The Binary Populations of Stellar Streams are Set by Cluster Dynamics

Abstract

We present a suite of direct N-body simulations of low mass ($<10^4~M_{\odot}$) globular cluster streams initialized with observationally-motivated binary demographics in order to understand the effect of in-cluster dynamical processing on the stream binary population. The models are initialized with a range of stellar densities and cluster orbits, and Poisson variation in the number of massive and short-lived stars. Wide binaries are disrupted on short timescales by internal tides and on long timescales by two-body encounters. Tides are most important prior to impulsive mass loss-driven cluster expansion. Close binaries ($P_{\rm orb}<10^2~\rm yr$) are most abundant at the stream center due to cluster mass segregation. The wide binary fraction and the degree of binary segregation in the resulting stream are sensitive to the initial cluster density and massive star fraction. In mock radial velocity surveys of the simulated streams, undetectable binaries have velocity amplitudes of $\sim$$0.5$-$1~\rm km~s^{-1}$, adding $\sim0.1~\rm km\ s^{-1}$ of velocity dispersion to the streams, and are dynamically depleted by $\sim10$-$60\%$ compared to the initial binary population. Custom N-body models of Milky Way streams with binaries will allow a holistic understanding of their dynamical structures in advance of upcoming multi-epoch spectroscopic surveys.

Figures (16)

• Figure 1: Schematic demonstration of the effects of cluster mass loss on its structure. The black line shows the cluster mass loss history, including impulsive mass loss (which occurs at $t=2~t_{\rm dyn}$ in this example) and adiabatic mass loss (which begins at $t=3~t_{\rm dyn}$). After impulsive mass loss, the cluster radius increases and its density decreases on a dynamical time. During adiabatic mass loss, the radius and density change more gradually. The transition points depend on the stellar population and dynamical state of the cluster. The annotations at the top of the panel note relevant disruption mechanisms for wide binaries in the low mass clusters studied in this work.

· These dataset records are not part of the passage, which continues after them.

Target: Carhsp1
Organism: Rattus norvegicus (translated from human by orthology)
Identifier: Q9WU49
Protein name: Calcium-regulated heat stable protein 1

Regulation collected from pathway and interaction resources:
Dyrk2 acts on Carhsp1 [HPRD, InnateDB, PhosphoSite, SIGNOR, iPTMnet, phosphoELM; PMID 15910284, 21177848]
F7FJ32 acts on Carhsp1 [HPRD, InnateDB, NetworKIN, PhosphoSite, iPTMnet, phosphoELM; PMID 15910284, 17570479]
Akt1 (RAC-alpha serine/threonine-protein kinase) acts on Carhsp1 [HPRD, InnateDB, PhosphoSite, RLIMS-P, SIGNOR, iPTMnet, phosphoELM; PMID 15910284]
Rps6ka1 acts on Carhsp1 [HPRD, InnateDB, PhosphoSite, SIGNOR, iPTMnet, phosphoELM; PMID 15910284]
Signalling regulators without a cited paper, each activates Carhsp1: A6J6S3, Camkk1, Fgfr4 [Wang]
Signalling regulators without a cited paper, each acts on Carhsp1: Cdk1 [HPRD, PhosphoSite, iPTMnet]; Sgk2, Sgk3 [HPRD, PhosphoSite, phosphoELM]
Phosphorylation at Thr23 by Cdk1 [HPRD, PhosphoSite]
Phosphorylation at Ser30 by Dyrk2 [HPRD, PhosphoSite, SIGNOR, phosphoELM; PMID 15910284]
Phosphorylation at Ser32 by Dyrk2 [HPRD, PhosphoSite, SIGNOR, phosphoELM; PMID 15910284]
Phosphorylation at Ser41 by Dyrk2 [HPRD, PhosphoSite, SIGNOR, phosphoELM; PMID 21177848]
Phosphorylation at Ser52 by Rps6ka1 [SIGNOR; PMID 15910284]; Akt1 [HPRD, PhosphoSite, RLIMS-P, SIGNOR, phosphoELM; PMID 15910284]; Rps6ka1 [HPRD, PhosphoSite, SIGNOR, phosphoELM; PMID 15910284]; F7FJ32 [HPRD, KEA, PhosphoSite, phosphoELM; PMID 17570479]; Sgk2 [HPRD, PhosphoSite, phosphoELM]; Sgk3 [HPRD, PhosphoSite, phosphoELM]
Binding partners, no direction known: A6JK76 [HuRI, IntAct; PMID 25416956, 32296183]; D3ZNY7 [HuRI, IntAct; PMID 25416956, 32296183]; Krtap10-1 [HuRI, IntAct; PMID 25416956, 32296183]; Krtap10-10l2 [HuRI, IntAct; PMID 25416956, 32296183]; Krtap10-1l1 [HuRI, IntAct; PMID 25416956, 32296183]; Krtap10-8l1 [HuRI, IntAct; PMID 25416956, 32296183]; Krtap10-9 [HuRI, IntAct; PMID 25416956, 32296183]; Stc2 [HPRD, SPIKE; PMID 16169070]
A KEGG organism pathway
Organism: Enhydra lutris kenyoni (northern sea otter) (Eukaryotes > Animals > Mammals > Carnivora)

## Reaction sequence 1
Step 1: Pantothenate => D-4'-Phosphopantothenate. ATP + Pantothenate <=> ADP + D-4'-Phosphopantothenate (R03018, EC 2.7.1.33). Catalysed by type II pantothenate kinase: 111141136, 111141351, 111144971.
Step 2: D-4'-Phosphopantothenate => (R)-4'-Phosphopantothenoyl-L-cysteine. ATP + D-4'-Phosphopantothenate + L-Cysteine <=> AMP + Diphosphate + (R)-4'-Phosphopantothenoyl-L-cysteine (R04230, EC 6.3.2.51). Catalysed by phosphopantothenate---cysteine ligase (ATP): 111143172.
Step 3: (R)-4'-Phosphopantothenoyl-L-cysteine => Pantetheine 4'-phosphate. (R)-4'-Phosphopantothenoyl-L-cysteine <=> Pantetheine 4'-phosphate + CO2 (R03269, EC 4.1.1.36). Catalysed by phosphopantothenoylcysteine decarboxylase: 111153280.
Step 4: Pantetheine 4'-phosphate <=> Dephospho-CoA. ATP + Pantetheine 4'-phosphate <=> Diphosphate + Dephospho-CoA (R03035, EC 2.7.7.3). Catalysed by phosphopantetheine adenylyltransferase / dephospho-CoA kinase: 111151242.
Step 5: Dephospho-CoA => CoA. ATP + Dephospho-CoA <=> ADP + CoA (R00130, EC 2.7.1.24). Catalysed by phosphopantetheine adenylyltransferase / dephospho-CoA kinase: 111151242.

## Reaction sequence 2
Step 1: Uracil <=> 5,6-Dihydrouracil. 5,6-Dihydrouracil + NADP+ <=> Uracil + NADPH + H+ (R00978, EC 1.3.1.2). Catalysed by dihydropyrimidine dehydrogenase (NADP+): 111142998.
Step 2: 5,6-Dihydrouracil => 3-Ureidopropionate. 5,6-Dihydrouracil + H2O <=> 3-Ureidopropionate (R02269, EC 3.5.2.2). Catalysed by dihydropyrimidinase: 111146650.
Step 3: 3-Ureidopropionate => beta-Alanine. 3-Ureidopropionate + H2O <=> beta-Alanine + CO2 + Ammonia (R00905, EC 3.5.1.6). Catalysed by beta-ureidopropionase: 111142645.
Step 4: New starting compound: Thymine => (R)-5,6-Dihydrothymine. (R)-5,6-Dihydrothymine + NADP+ <=> Thymine + NADPH + H+ (R01415, EC 1.3.1.2). Catalysed by dihydropyrimidine dehydrogenase (NADP+): 111142998.
Step 5: (R)-5,6-Dihydrothymine => (R)-3-Ureidoisobutyrate. (R)-5,6-Dihydrothymine + H2O <=> (R)-3-Ureidoisobutyrate (R03055, EC 3.5.2.2). Catalysed by dihydropyrimidinase: 111146650.
Step 6: (R)-3-Ureidoisobutyrate => (R)-3-Amino-2-methylpropanoate. (R)-3-Ureidoisobutyrate + H2O <=> (R)-3-Amino-2-methylpropanoate + CO2 + Ammonia (R04666, EC 3.5.1.6). Catalysed by beta-ureidopropionase: 111142645.

## Further reactions
  L-Valine <=> 3-Methyl-2-oxobutanoic acid. L-Valine + 2-Oxoglutarate <=> 3-Methyl-2-oxobutanoic acid + L-Glutamate (R01214, EC 2.6.1.42). Catalysed by branched-chain amino acid aminotransferase: 111159981, 111160719.
  L-Aspartate => beta-Alanine. L-Aspartate <=> beta-Alanine + CO2 (R00489, EC 4.1.1.11). Catalysed by sulfinoalanine decarboxylase / aspartate 1-decarboxylase: 111157776, GADL1 (111159122).
  3-Aminopropanal => beta-Alanine. 3-Aminopropanal + NAD+ + H2O <=> beta-Alanine + NADH + H+ (R00904, EC 1.2.1.3). Catalysed by aldehyde dehydrogenase (NAD+): 111139236, ALDH1B1 (111146290), ALDH2 (111156326), 111160627.
  Pantetheine 4'-phosphate <=> Dephospho-CoA. Dephospho-CoA + H2O <=> Pantetheine 4'-phosphate + AMP (R03036, EC 3.6.1.9). Catalysed by ectonucleotide pyrophosphatase/phosphodiesterase family member 1/3: 111147510, 111147804.
  CoA + Apo-[acyl-carrier protein] => Acyl-carrier protein + Adenosine 3',5'-bisphosphate. CoA + Apo-[acyl-carrier protein] <=> Adenosine 3',5'-bisphosphate + Acyl-carrier protein (R01625, EC 2.7.8.-). Catalysed by 4'-phosphopantetheinyl transferase: 111153784.
  Pantetheine => Pantetheine 4'-phosphate. ATP + Pantetheine <=> ADP + Pantetheine 4'-phosphate (R02971, EC 2.7.1.33). Catalysed by type II pantothenate kinase: 111141136, 111141351, 111144971.
  Pantetheine => Pantothenate. Pantetheine + H2O <=> Pantothenate + Cysteamine (R02973, EC 3.5.1.92). Catalysed by pantetheine hydrolase: 111147800.
  N-((R)-Pantothenoyl)-L-cysteine => (R)-4'-Phosphopantothenoyl-L-cysteine. ATP + N-((R)-Pantothenoyl)-L-cysteine <=> ADP + (R)-4'-Phosphopantothenoyl-L-cysteine (R04391, EC 2.7.1.33). Catalysed by type II pantothenate kinase: 111141136, 111141351, 111144971.

This pathway is Pantothenate and CoA biosynthesis - Enhydra lutris kenyoni (northern sea otter).
KEGG pathway elk00770
Class: Metabolism > Metabolism of cofactors and vitamins

## Modules complete in this genome
  Pyrimidine degradation, uracil => beta-alanine, thymine => 3-aminoisobutanoate (M00046)
  Coenzyme A biosynthesis, pantothenate => CoA (M00120)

• Figure 2: The two samplings of the kroupa2001 initial mass function used in this work. Poisson variation leads to more high-mass stars in the hi-OB draw than in the lo-OB draw.

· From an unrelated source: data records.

Anaplerotic Reactions in Lactobacillus paralimentarius DSM 13961 JCM 10707
Subsystem of EMBL GEMs Lactobacillus paralimentarius DSM 13961 JCM 10707, a genome-scale metabolic model of Lactobacillus paralimentarius DSM 13961 JCM 10707. It holds 3 reactions and 4 genes.
The model file names no subsystems; reactions are grouped by the subsystem or pathway that their identifiers have in BiGG, VMH, KEGG or MetaCyc.

1. Malic enzyme (NAD) (ME1), EC 1.1.1.39
   L-Malate + NAD+ -> CO2 + NADH + Pyruvate  (cytosol)
   Genes: WP_054642315.1 or WP_054643960.1

2. Inorganic diphosphatase (PPA), EC 3.6.1.1
   H2O + Diphosphate -> H+ + 2 Phosphate  (cytosol)
   Genes: WP_054642261.1 or WP_054642407.1

3. Inorganic triphosphatase (PPA2), EC 3.6.1.25
   H2O + Inorganic triphosphate -> H+ + Phosphate + Diphosphate  (cytosol)
   Genes: WP_054642407.1

Genes: WP_054642315.1, WP_054643960.1, WP_054642261.1, WP_054642407.1
# Cell cycle organisation > cytokinesis > preprophase microtubule organization > TON1-TRM-PP2A (TTP) preprophase band formation complex > PP2A-phosphatase regulatory component TON2/FASS

Organism: Brassica oleracea
Source: MapMan bin assignment (PLAZA 5.0)

Genes assigned to this bin (3):
- BolC2t06906H
- BolC3t13524H
- BolC9t58658H

Identifier: 13.4.1.2.5
Parent terms: is a Cell cycle organisation > cytokinesis > preprophase microtubule organization > TON1-TRM-PP2A (TTP) preprophase band formation complex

• Figure 3: Summary of COSMIC binary demographics used in our initial conditions. We show the distributions in orbital period $P$, eccentricity $e$, and mass ratio $q$ (as probability density functions) and the binary fraction as a function of primary mass for a $N=10^6$ stellar population in small panels. The large panel shows the two-dimensional distribution in eccentricity versus period for a subset of 2000 binaries. We show the total demographic distributions, along with the distributions for the primaries in several mass ranges separately, motivated by the piecewise prescriptions in moe2017. The eccentricity distribution includes a peak of circularized systems at short periods, and the mass ratio distribution includes a peak of equal mass systems. The dashed black curve in the bottom left panel shows the underlying binary fraction as a function of primary mass from the COSMIC sampler, and the colored curve shows the resulting sample in bins of primary mass.

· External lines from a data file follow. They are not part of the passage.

Organism: Capsicum annuum
Source: MapMan bin assignment (PLAZA 5.0)

Class I interference-sensitive pathway (14):
CAN.G101.20 CAN.G1227.18 CAN.G1227.20 CAN.G1238.14 CAN.G14.56 CAN.G1468.3 CAN.G1484.1 CAN.G1568.1 CAN.G1799.14 CAN.G242.7 CAN.G27.3 CAN.G490.30 CAN.G648.11 CAN.G68.2

Class II interference-insensitive pathway (7):
CAN.G1076.10, CAN.G410.46, CAN.G134.71, CAN.G860.4, CAN.G170.53, CAN.G913.2, CAN.G710.49

RTR Holliday junction dissolution complex (4):
CAN.G163.2, CAN.G2034.2, CAN.G798.21, CAN.G644.46

FANCM-MHF DNA remodeling complex (3):
CAN.G126.95, CAN.G259.2, CAN.G521.6

FIGL1-FLIP regulator complex (2):
CAN.G1552.5, CAN.G473.94

MapMan bin: Cell cycle organisation > mitosis and meiosis > meiotic recombination > meiotic crossover
Identifier: 13.3.5.5
Parent terms: is a Cell cycle organisation > mitosis and meiosis > meiotic recombination
Child terms with annotated genes: Cell cycle organisation > mitosis and meiosis > meiotic recombination > meiotic crossover > class I interference-sensitive crossover pathway (14); Cell cycle organisation > mitosis and meiosis > meiotic recombination > meiotic crossover > class II interference-insensitive crossover pathway (7); Cell cycle organisation > mitosis and meiosis > meiotic recombination > meiotic crossover > RTR Holliday junction dissolution complex (4); Cell cycle organisation > mitosis and meiosis > meiotic recombination > meiotic crossover > FANCM-MHF DNA remodeling complex (3); Cell cycle organisation > mitosis and meiosis > meiotic recombination > meiotic crossover > FIGL1-FLIP meiotic crossover regulator complex (2)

• Figure 4: Snapshots over the course of the evolution of each lo-OB cluster with $R_{\rm vir,0}=0.75$ pc. The first, second, and third rows of panels display clusters on circular, GD-1, and Pal 5-like orbits, respectively. Successive columns display the stream at later stages of the progenitor cluster's dissolution. The circular orbit is shown in the $x\text{-}y$ plane, while the eccentric orbits are shown in the meridional plane ($z$ vs $R=\sqrt{x^2 + y^2}$) to best showcase the orbital structure.
• Figure 5: Dissolution time of each simulated cluster listed in Table \ref{['tab:simulation_grid']} as a function of initial virial radius for lo-OB (left panel) and hi-OB (right panel) simulations. Marker shapes correspond to the progenitor orbit.